US Ice Cream Spotlight

Challenges continued to pose threats to the US market as steady post-recession increases in new product innovation halted in 2014 with a drop to levels prior to that of 2010. All types and formats of new product launches were affected, especially dairy-based types and stick/bar formats. According to Mintel data, across most segments – including frozen ‘novelty’ treats, gelato, sherbet/sorbet/ices, frozen yogurt and ice cream – consumers say they are buying the same as last year. One segment where purchases have increased, however, is non-dairy frozen treats with nearly 45% of consumers saying they are buying more.

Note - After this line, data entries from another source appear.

Toll-like receptor signaling pathway - Calliphora vicina (urban bluebottle blowfly)
KEGG pathway cvj04620
Organism: Calliphora vicina (urban bluebottle blowfly) (Eukaryotes > Animals > Insects > Diptera)
Only part of this genome's gene assignments is listed here.
Class: Organismal Systems > Immune system

Specific families of pattern recognition receptors are responsible for detecting microbial pathogens and generating innate immune responses. Toll-like receptors (TLRs) are membrane-bound receptors identified as homologs of Toll in Drosophila. Mammalian TLRs are expressed on innate immune cells, such as macrophages and dendritic cells, and respond to the membrane components of Gram-positive or Gram-negative bacteria. Pathogen recognition by TLRs provokes rapid activation of innate immunity by inducing production of proinflammatory cytokines and upregulation of costimulatory molecules. TLR signaling pathways are separated into two groups: a MyD88-dependent pathway that leads to the production of proinflammatory cytokines with quick activation of NF-{kappa}B and MAPK, and a MyD88-independent pathway associated with the induction of IFN-beta and IFN-inducible genes, and maturation of dendritic cells with slow activation of NF-{kappa}B and MAPK.

## Interactions and regulation (reference wiring, genes placed by orthology)
- Key: -> activation, -| inhibition, => induced expression, =| repressed expression, --- binding, -+- dissociation, ..> indirect effect, -/- lost interaction, ... state change.
- RhoL group (RhoL, Rac1, Rac2, Mtl) -> Pi3K92E/Pi3K21B
- Pi3K92E/Pi3K21B -> Akt (indirect effect)
- Akt -> Rel (indirect effect)
- Myd88/135948814 [MYD88] -> Fadd; the complex of pll + tub
- the complex of pll + tub -> Traf6
- Traf6 -> Tak1
- Tak1 -> IKKbeta; lic; Mkk4/135959214 [MAP2K7] (phosphorylation)
- IKKbeta phosphorylates cact
- cact -| Rel
- Mkk4/135959214 [MAP2K7] phosphorylates bsk/135953745 [JNK]
- bsk/135953745 [JNK] phosphorylates Jra
- lic phosphorylates p38b/p38a
- p38b/p38a -> Jra
- Myd88/135948814 [MYD88] -> Traf6
- IKKbeta -> Rel
- Traf6 -> Tak1
- Dsor1 phosphorylates rl
- rl -> Jra
- Myd88/135948814 [MYD88] -> pll
- tub --- Traf6
- tub -> pll (phosphorylation)

## Genes
- Pi3K92E (135963501): phosphatidylinositol-4,5-bisphosphate 3-kinase catalytic subunit alpha/beta/delta [K00922; EC 2.7.1.153]
- Fadd (135954209): FAS-associated death domain protein [K02373]
- Rel (135954764): nuclear factor NF-kappa-B p105 subunit [K02580]
- Pi3K21B (135952324): phosphoinositide-3-kinase regulatory subunit alpha/beta/delta [K02649]
- Traf6 (135957820): TNF receptor-associated factor 6 [K03175; EC 2.3.2.27]
- Dsor1 (135956615): mitogen-activated protein kinase kinase 1 [K04368; EC 2.7.12.2]
- rl (135950019): mitogen-activated protein kinase 1/3 [K04371; EC 2.7.11.24]
- RhoL (135948804): Ras-related C3 botulinum toxin substrate 1 [K04392]
- Rac1 (135953219): Ras-related C3 botulinum toxin substrate 1 [K04392]
- Rac2 (135954488): Ras-related C3 botulinum toxin substrate 1 [K04392]
- Mtl (135963853): Ras-related C3 botulinum toxin substrate 1 [K04392]
- Tak1 (135957164): mitogen-activated protein kinase kinase kinase 7 [K04427; EC 2.7.11.25]
- Mkk4 (135949136): mitogen-activated protein kinase kinase 4 [K04430; EC 2.7.12.2]
- 135959214: mitogen-activated protein kinase kinase 7 [K04431; EC 2.7.12.2]
- lic (135957415): mitogen-activated protein kinase kinase 3 [K04432; EC 2.7.12.2]
- bsk (135950151): mitogen-activated protein kinase 8/9/10 (c-Jun N-terminal kinase) [K04440; EC 2.7.11.24]
- 135953745: mitogen-activated protein kinase 8/9/10 (c-Jun N-terminal kinase) [K04440; EC 2.7.11.24]
- p38b (135950936): p38 MAP kinase [K04441; EC 2.7.11.24]
- p38a (135963449): p38 MAP kinase [K04441; EC 2.7.11.24]
- Jra (135960822): transcription factor AP-1 [K04448]
- Akt (135949194): RAC serine/threonine-protein kinase [K04456; EC 2.7.11.1]
- 135948814: myeloid differentiation primary response protein MyD88 [K04729]
- Myd88 (135960205): myeloid differentiation primary response protein MyD88 [K04729]
- pll (135961145): interleukin-1 receptor-associated kinase 1 [K04730; EC 2.7.11.1]
- tub (135963332): interleukin-1 receptor-associated kinase 4 [K04733; EC 2.7.11.1]
- cact (135949904): NF-kappa-B inhibitor alpha [K04734]
- 135951952: toll-interacting protein [K05402]
- IKKepsilon (135949871): TANK-binding kinase 1 [K05410; EC 2.7.11.10]
- IKKbeta (135958920): inhibitor of nuclear factor kappa-B kinase subunit beta [K07209; EC 2.7.11.10]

Despite potential challenges facing the US ice cream market in 2015, we’ve identified three key emerging trends that will affect change across the industry:

1. Niche companies and products

  • The market continues to fragment. While leading companies own the share of voice, the total number of companies increases making the market more crowded than ever.
  • Currently, the US is leading the way for launch activity in handcrafted ice creams, likely relating to the market’s size and maturity.
  • These products can offer innovation inspiration to other markets, specifically with regard to sourcing ingredients from local farmers and using packaging as a distinguishing selling point that celebrates – and appeals to – a sense of individuality.

2. Health concerns

  • Claims on US ice creams and frozen novelties focus on “absence of negatives”. The most prevalent percent change in claims from 2013 to 2014 include GMO-free (35% increase), hormone free (nearly 25% increase), no additives/preservatives (20% increase), and low/no/reduced calorie (nearly 20% increase). Organic, seasonal and slimming claims all decreased between 2013 and 2014.
  • Overwhelmingly, consumers claim to be buying less ice cream/treats because they are unhealthy, as opposed to too expensive.
  • While health attributes are important, they are not essential for a third (33%) of US consumers.
  • Still, companies are offering consumers more “better for you” options in the way of Greek yogurt options, smaller portion sizes, and better ingredients including vegetables, oats, soy and dairy free.

3. Flavors and formats

  • The most common retail purchase driver for ice cream/treats in the US is flavor (nearly 70%).
  • Latest flavor innovations are taking a page out of confectionary’s playbook and combining sweet with salty, including salted caramel and salted vanilla flavor combinations. In an attempt to attract the more sophisticated palates of some adults, brands are incorporating everything from bitter fruits and vegetables to cheese and alcohol, creating signature flavors.

The ice cream market continues to feel the heat from consumers to provide better-for-you options, but the category is responding in a range of ways to meet this demand. Flavor drives consumers purchase across the category, creating the biggest opportunity for innovation. And finally, brands are looking to some of the smallest companies for the greatest innovation. We may see larger firms adopting those ideas in the seasons to come.